Den beiden Fachfrauen ist ein Punkt ganz wichtig: „Man darf die Menschen nicht mit Paro allein lassen!“ Die interaktive Kuschelrobbe sei kein Ersatz für menschliche Zuwendung. Und es sei kein Lückenfüller im Pflegenotstand. „Dieser Roboter muss ganz bewusst und an die Bewohner angepasst, verwendet werden.“ So könne er durchaus eine ergänzende Therapieform sein. „Es ist eine von vielen Möglichkeiten als Zugang.“ In Perlach gibt es bereits Therapie-Hunde und –Wellensittiche, zudem werden Handpuppen, Hochbeet und Handmassage in der Demenzbetreuung eingesetzt.
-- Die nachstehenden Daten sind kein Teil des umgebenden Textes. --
output_orthofinder_from_IAI1 (PaulineGHG/aucomana): GDP-mannose biosynthesis
Organism: an organism or community that the file does not name
4 reactions and 4 genes.

reaction | equation | compartment | EC | gene rule | PMID
mannose-1-phosphate guanyltransferase | H+ + GTP + α-D-mannose 1-phosphate => GDP-α-D-mannose + diphosphate | cytosol | - | c2575 | -
glucosephosphate isomerase | D-glucopyranose 6-phosphate <=> β-D-fructofuranose 6-phosphate | cytosol | - | c4991 | -
mannose-6-phosphate isomerase | D-mannopyranose 6-phosphate <=> β-D-fructofuranose 6-phosphate | cytosol | - | c2005 | -
Phosphomannomutase (PMM) | α-D-mannose 1-phosphate <=> D-mannopyranose 6-phosphate | cytosol | - | (c2557) or (c2557) | -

Doch im Gegensatz zu einem Hund, der nach 20 Minuten im wahrsten Sinne des Wortes die Schnauze voll habe, kann Paro länger aushalten. Bei der Robbe muss nur regelmäßig der Akku per Stromschnuller aufgeladen werden. 

Nicht ganz billig

Das High-Tech-Tier ist allerdings nicht billig. Die Roboter-Robbe kostet 5000 Euro. Das Perlacher Altenheim könne sich das nicht leisten. Käme aber eine gute Fee in Form eines großzügigen Sponsors, dann würden Stöger und Vogel-Zierlinger den Kuschelroboter schon nehmen. Vielleicht auch gemeinsam mit einer anderen Einrichtung, die Paro ebenfalls einsetzen möchte.